◆ Record excerpts:
Source: Rummagene, which extracts columns of genes from supplementary tables. Genes are given as human symbols even where the study used another organism, and not in the table's order.

Genes (10): PXDNL, KCNQ5, HERC2, JAZF1, LAMA2, SEMA3A, KIAA0232, GLIS3, FAM110B, DENND1A
Column: 41467_2025_Article_64949.nxml-Table_1-Nearest_gene

Genes (16): COL11A1, LAMA2, GLIS3, HERC2, FAM110B, FERMT2, KCNQ5, PLEKHA7, SEMA3A, PXDNL, EEIG1, EPDR1, CHAT, DENND1A, KIAA0232, JAZF1
Column: 41467_2025_Article_64949.nxml-Table_2-Unnamed_13

Genes (5): PCDH7, HERC2, GLIS3, SEMA3A, PXDNL
Column: 41467_2025_64949_MOESM1_ESM.pdf-0-Unnamed_3

Genes (20): PCMTD1, SRFBP1, SH3YL1, COL11A1, FERMT2, DENND1A, FBXO7, MKNK2, EEIG1, GLIS3, ARHGEF12, SEMA3A, LPP, PLEKHA7, MNAT1, BBS9, KCNQ5, EPDR1, HMHB1, TTC28
Column: 41467_2025_64949_MOESM1_ESM.pdf-3-Unnamed_1

Genes (120): TFAP2B, WDR86, LOXL1, PBX1, ZSCAN9, WNT7B, PRKG2, PODXL2, CHDH, PRL, CD34, NAP1L5, MAB21L1, ZMAT4, KCNQ5, ACAA2, ARID2, GPC6, ELFN1, LRPPRC, HERC2, A2M, NFIA, LRRC4C, SLITRK6, MYO1D, KCNMA1, GMDS, ERG, ST8SIA1, TCF7L2, CDRT15, SIX1, BAIAP3, TGFBR1, LRIT1, GRIN2B, GPD2, ANKRD28, MSANTD4, HAPLN4, DSCAML1, HIVEP3, BCAS3, LMCD1, PCLO, SLC16A1, C17orf58, EFEMP1, NTM, CYP26A1, TMEM114, RASGRF1, KCNA4, RCBTB1, ZEB2, CD55, DNAH9, L3MBTL3, MYRF, PDE11A, METAP1D, DUT, IFT70A, APH1B, RASA2, KCNJ2, NRIP1, NPAS3, SEPTIN4, GGACT, SLC14A2, RORB, PTPRR, GK2, PHF5A, BMP2, COL6A1, BICC1, PXDNL, EEF1E1, ABI3, ALPG, NKIRAS1, NOG, NT5DC1, BMP3, CABP5, ACP1, IGSF22, BMP4, MTHFD1L, GJD2, ZIC2, NCOA2, NDUFB1, LRFN5, RDH5, CTBP2, DLG2, FLT1, ZNF281, ANTXR2, CDCA3, VIPR2, PRSS56, TOX, CTNNB1, GRIN2A, ZC3H11B, LAMA2, TCAP, FRMPD2, SMIM42, SPATA31H1, TSPAN10, TAFA4, ADAMTSL1, TJP2, BARHL2
Column: 41467_2025_64949_MOESM3_ESM.xlsx-Supplementary_Data_1-nearest_gene

Paper: PMC12618631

◆ Assignment: Please output exactly the lines between the one holding "Column: 41467_2025_Article_64949.nxml-Table_1-Nearest_gene" and the one holding "Column: 41467_2025_64949_MOESM1_ESM.pdf-3-Unnamed_1" in the records above, inclusive, and nothing more.

◆ Reply to the task:
Column: 41467_2025_Article_64949.nxml-Table_1-Nearest_gene

Genes (16): COL11A1, LAMA2, GLIS3, HERC2, FAM110B, FERMT2, KCNQ5, PLEKHA7, SEMA3A, PXDNL, EEIG1, EPDR1, CHAT, DENND1A, KIAA0232, JAZF1
Column: 41467_2025_Article_64949.nxml-Table_2-Unnamed_13

Genes (5): PCDH7, HERC2, GLIS3, SEMA3A, PXDNL
Column: 41467_2025_64949_MOESM1_ESM.pdf-0-Unnamed_3

Genes (20): PCMTD1, SRFBP1, SH3YL1, COL11A1, FERMT2, DENND1A, FBXO7, MKNK2, EEIG1, GLIS3, ARHGEF12, SEMA3A, LPP, PLEKHA7, MNAT1, BBS9, KCNQ5, EPDR1, HMHB1, TTC28
Column: 41467_2025_64949_MOESM1_ESM.pdf-3-Unnamed_1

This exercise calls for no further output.